Full Roundtrip Summary

Cohort Builder
    └── [Export to Samplesheet]


    Samplesheet Editor
    ┌────────────────────────────────────────────────┐
    │  sample  │  fastq_1      │  fastq_2      │ ... │
    │  SRR001  │  s3://…/r1.fq │  s3://…/r2.fq │     │  ← platform filled
    │  SRR002  │  s3://…/r1.fq │  s3://…/r2.fq │     │
    │  upload1 │  [file picker]│               │     │  ← user fills
    └────────────────────────────────────────────────┘
    + user adds strandedness column, fills values
    + user adds cohort_arm column, assigns groups

    [Save & Run] — pipeline selected


    Run List: Queued → Running → Complete


    Output Browser — download results

Risks & Mitigations

API contracts not finalised before frontend build starts The editor and run submission both depend on backend endpoints that are not yet fully defined (C-1 through C-5 above). If frontend build starts before these are agreed, rework is likely. Mitigation: define contracts in week 1 using shared API spec docs. Frontend builds against mocks in parallel.

File paths wrong in the samplesheet If a storage path is malformed or points to a file the user doesn't have access to, the pipeline fails. The file picker (FE-02-B) is the primary mitigation — it inserts correct paths directly from the registry, so the user rarely has to type one manually. The run detail view (FE-04-B) surfaces the error clearly. Post-MVP: pre-flight path validation before submission.

User-uploaded file metadata is incomplete or absent If a user uploads a file without annotating it, the file picker panel will show it with empty metadata fields. The "Insert row" feature will pre-fill only what's available; the rest stays blank for the user to complete. The UI must make this obvious — blank metadata cells in the picker should be visually distinct from populated ones, so the user knows what they still need to fill in the samplesheet. This is a data quality problem, not a UI bug, but the UI should not silently insert empty values without the user noticing.

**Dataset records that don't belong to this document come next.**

One subsystem of 83332.12 (emmamglass/ProbioticsAndWomensHealth), a genome-scale metabolic model of Mycobacterium tuberculosis H37Rv: 8 reactions and 51 genes.
The model file names no subsystems; reactions are grouped by the subsystem or pathway that their identifiers have in BiGG, VMH, KEGG or MetaCyc.

- Triglyceride + CoA <-> 1,2-Diacyl-sn-glycerol + Acyl-CoA in the cytosol. Acyl-Coa:1,2-Diacyl-Sn-Glycerol O-Acyltransferase (EC 2.3.1.20), encoded by mtu:Rv3740c or mhad:B586_10030 or mmi:MMAR_4556 or mtu:Rv1760 or mtu:Rv0221 or mtu:Rv3088 or mkn:MKAN_09020 or mtu:Rv3234c or mtn:ERDMAN_1584 or mtu:Rv3480c or mtu:Rv3087 or mtu:Rv0129c or mtg:MRGA327_23425 or mtu:Rv3130c or euz:DVS28_a1954 or mtu:Rv3734c or mtn:ERDMAN_2729 or mtur:CFBS_3423 or nsr:NS506_04333 or mtu:Rv0895 or mtx:M943_09795 or mtu:Rv2285 or mtu:Rv3371 or mjl:Mjls_1816 or rhs:A3Q41_00978.
- ATP + 1,2-Diacyl-sn-glycerol <-> 1,2-diacyl-sn-glycerol 3-phosphate + ADP + H+ in the cytosol. ATP:1,2-diacylglycerol 3-phosphotransferase (EC 2.7.1.107), encoded by bcn:Bcen_1660 or hhg:XM38_041000 or mtu:Rv2252.
- H2O + 1,2-Diacyl-sn-glycerol <-> Glyceride + Carboxylic acid + H+ in the cytosol. Diacylglycerol Acylhydrolase (EC 3.1.1.3, 3.1.1.79), encoded by sphc:CVN68_18205 or mli:MULP_01676 or mcx:BN42_41116 or rhs:A3Q41_01124 or mcz:BN45_60087 or mkn:MKAN_22530 or mmae:MMARE11_14600 or mcz:BN45_60086 or mcx:BN42_41114 or mtu:Rv3097c or mkn:MKAN_22565 or mmi:MMAR_1547.
- H2O + Glyceride <-> Carboxylic acid + H+ + Glycerol in the cytosol. Monoacylglycerol Acylhydrolase (EC 3.1.1.23, 3.1.1.79), encoded by ppul:RO07_15160 or rhw:BFN03_00240 or pnr:AT302_00715.
- ATP + Glycerol <-> ADP + H+ + Glycerol-3-phosphate in the cytosol. ATP:glycerol 3-phosphotransferase (EC 2.7.1.30), encoded by mtu:Rv3696c.
- Glycerol-3-phosphate + H2O -> Glycerol + Phosphate in the cytosol. Sn-Glycerol-3-Phosphate Phosphohydrolase (EC 3.1.3.21), encoded by mtu:Rv1692 or mjd:JDM601_1848.
- H2O + Triglyceride <-> 1,2-Diacyl-sn-glycerol + H+ + Fatty acid in the cytosol. Triacylglycerol acylhydrolase (EC 3.1.1.3), encoded by sphc:CVN68_18205 or mli:MULP_01676 or mcx:BN42_41116 or rhs:A3Q41_01124 or mcz:BN45_60087 or mkn:MKAN_22530 or mmae:MMARE11_14600 or mcz:BN45_60086 or mcx:BN42_41114 or mtu:Rv3097c or mkn:MKAN_22565 or mmi:MMAR_1547.
- D-Glyceraldehyde + H2O + NAD -> NADH + 2 H+ + Glycerate in the cytosol. D-Glyceraldehyde:Nad+ Oxidoreductase (EC 1.2.1.3), encoded by mtu:Rv0223c or mtu:Rv0147 or mtu:Rv0768 or parb:CJU94_32300 or mtu:Rv3293.

Genes: mtu:Rv3740c, mhad:B586_10030, mmi:MMAR_4556, mtu:Rv1760, mtu:Rv0221, mtu:Rv3088, mkn:MKAN_09020, mtu:Rv3234c, mtn:ERDMAN_1584, mtu:Rv3480c, mtu:Rv3087, mtu:Rv0129c, mtg:MRGA327_23425, mtu:Rv3130c, euz:DVS28_a1954, mtu:Rv3734c, mtn:ERDMAN_2729, mtur:CFBS_3423, nsr:NS506_04333, mtu:Rv0895, mtx:M943_09795, mtu:Rv2285, mtu:Rv3371, mjl:Mjls_1816, rhs:A3Q41_00978, bcn:Bcen_1660, hhg:XM38_041000, mtu:Rv2252, mtu:Rv1692, mjd:JDM601_1848, sphc:CVN68_18205, mli:MULP_01676, mcx:BN42_41116, rhs:A3Q41_01124, mcz:BN45_60087, mkn:MKAN_22530, mmae:MMARE11_14600, mcz:BN45_60086, mcx:BN42_41114, mtu:Rv3097c, mkn:MKAN_22565, mmi:MMAR_1547, mtu:Rv0223c, mtu:Rv0147, mtu:Rv0768, parb:CJU94_32300, mtu:Rv3293, ppul:RO07_15160, rhw:BFN03_00240, pnr:AT302_00715, mtu:Rv3696c

Subsystem: Glycerolipid metabolism
# Degradation of aromatic compounds - Pseudochrobactrum algeriensis
KEGG pathway pscq01220
Organism: Pseudochrobactrum algeriensis (Prokaryotes > Bacteria > Alphaproteobacteria > Pseudochrobactrum)
Only part of this genome's gene assignments is listed here.
Class: Pathway map

Reactions
- 1-Hydroxymethylnaphthalene => 1-Naphthaldehyde. 1-Hydroxymethylnaphthalene + NAD+ <=> 1-Naphthaldehyde + NADH + H+ (R06917, EC 1.1.1.1). Catalysed by S-(hydroxymethyl)glutathione dehydrogenase / alcohol dehydrogenase: KHQ08_02550; alcohol dehydrogenase, propanol-preferring: KHQ08_02900.
- (2-Naphthyl)methanol => 2-Naphthaldehyde. (2-Naphthyl)methanol + NAD+ <=> 2-Naphthaldehyde + NADH + H+ (R06927, EC 1.1.1.1). Catalysed by S-(hydroxymethyl)glutathione dehydrogenase / alcohol dehydrogenase: KHQ08_02550; alcohol dehydrogenase, propanol-preferring: KHQ08_02900.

Samplesheet columns don't match what the pipeline expects Different pipelines require different column names. For MVP, the pipeline fails and the error is surfaced in the run detail view. Post-MVP: validate samplesheet columns against the pipeline schema before submission.

Editor performance with large cohorts 500+ row samplesheets are realistic. A naive HTML table will freeze the browser. AG Grid with virtual scrolling handles this. Performance test with 500 rows before any release.

Cohort has samples with no ingested files A cohort built from MDI search may contain accessions not yet downloaded. The export will have empty file paths for those rows. Mitigation: the editor clearly marks incomplete rows and explains why. The user can still proceed with the complete rows, or trigger ingestion first (separate flow, separate epic).

Editor state lost on refresh before saving Mitigated by auto-saving a draft to browser local storage every 30 seconds, with a restore prompt on return. Explicit Save still required for permanent persistence.